Exercise –
Starting at the line that contains "- L-Selenomethionine =>", return every line through the end of the entries below, exactly and with nothing else.

Record extracts –
Related pathways:
* PPAR signaling pathway; MAPK signaling pathway; Calcium signaling pathway; cAMP signaling pathway; Cytokine-cytokine receptor interaction; HIF-1 signaling pathway; Cell cycle; p53 signaling pathway; mTOR signaling pathway; PI3K-Akt signaling pathway; Apoptosis; Wnt signaling pathway; Notch signaling pathway; Hedgehog signaling pathway; TGF-beta signaling pathway; VEGF signaling pathway; Focal adhesion; ECM-receptor interaction; Adherens junction; JAK-STAT signaling pathway; Estrogen signaling pathway
A KEGG organism pathway
Organism: Leishmania sp. Namibia (Eukaryotes > Protists > Euglenozoa > Kinetoplasts)

Reactions
- Hydrogen selenide => Selenophosphoric acid. ATP + Hydrogen selenide + H2O <=> AMP + Selenophosphoric acid + Orthophosphate (R03595, EC 2.7.9.3). Catalysed by selenide, water dikinase: JIQ42_00589 (94184353).
- O-Phosphoseryl-tRNA(Sec) + Selenophosphoric acid => L-Selenocysteinyl-tRNA(Sec). O-Phosphoseryl-tRNA(Sec) + Selenophosphoric acid + H2O <=> L-Selenocysteinyl-tRNA(Sec) + 2 Orthophosphate (R08224, EC 2.9.1.2). Catalysed by O-phospho-L-seryl-tRNASec:L-selenocysteinyl-tRNA synthase: JIQ42_06888 (94190488).
- Se-Methyl-L-selenocysteine => Methaneselenol. Se-Methyl-L-selenocysteine + H2O <=> Pyruvate + Ammonia + Methaneselenol (R09366, EC 4.4.1.13). Catalysed by kynurenine---oxoglutarate transaminase / cysteine-S-conjugate beta-lyase / glutamine---phenylpyruvate transaminase: JIQ42_01929 (94185659).
- Se-Methyl-L-selenocysteine => Methylselenopyruvate. Se-Methyl-L-selenocysteine + 4-Methylthio-2-oxobutanoic acid <=> Methylselenopyruvate + L-Methionine (R09373, EC 2.6.1.-). Catalysed by kynurenine---oxoglutarate transaminase / cysteine-S-conjugate beta-lyase / glutamine---phenylpyruvate transaminase: JIQ42_01929.
- L-Selenocystathionine => Selenohomocysteine. L-Selenocystathionine + H2O <=> Selenohomocysteine + Ammonia + Pyruvate (R04941, EC 4.4.1.13). Catalysed by kynurenine---oxoglutarate transaminase / cysteine-S-conjugate beta-lyase / glutamine---phenylpyruvate transaminase: JIQ42_01929; cysteine-S-conjugate beta-lyase: JIQ42_04281 (94187942).
- Selenohomocysteine => L-Selenomethionine. Selenohomocysteine + 5-Methyltetrahydropteroyltri-L-glutamate <=> L-Selenomethionine + Tetrahydropteroyltri-L-glutamate (R09365, EC 2.1.1.13, 2.1.1.14). Catalysed by 5-methyltetrahydrofolate--homocysteine methyltransferase: JIQ42_06534 (94190141); 5-methyltetrahydropteroyltriglutamate--homocysteine methyltransferase: JIQ42_02578 (94186297), JIQ42_02951 (94186640).
- L-Selenomethionine => Selenomethionyl-tRNA(Met). ATP + L-Selenomethionine + tRNA(Met) <=> AMP + Diphosphate + Selenomethionyl-tRNA(Met) (R04773, EC 6.1.1.10). Catalysed by methionyl-tRNA synthetase: JIQ42_05299 (94188937).

Name of this pathway: Selenocompound metabolism - Leishmania sp. Namibia
KEGG pathway lein00450
Class: Metabolism > Metabolism of other amino acids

The answer –
- L-Selenomethionine => Selenomethionyl-tRNA(Met). ATP + L-Selenomethionine + tRNA(Met) <=> AMP + Diphosphate + Selenomethionyl-tRNA(Met) (R04773, EC 6.1.1.10). Catalysed by methionyl-tRNA synthetase: JIQ42_05299 (94188937).

Name of this pathway: Selenocompound metabolism - Leishmania sp. Namibia
KEGG pathway lein00450
Class: Metabolism > Metabolism of other amino acids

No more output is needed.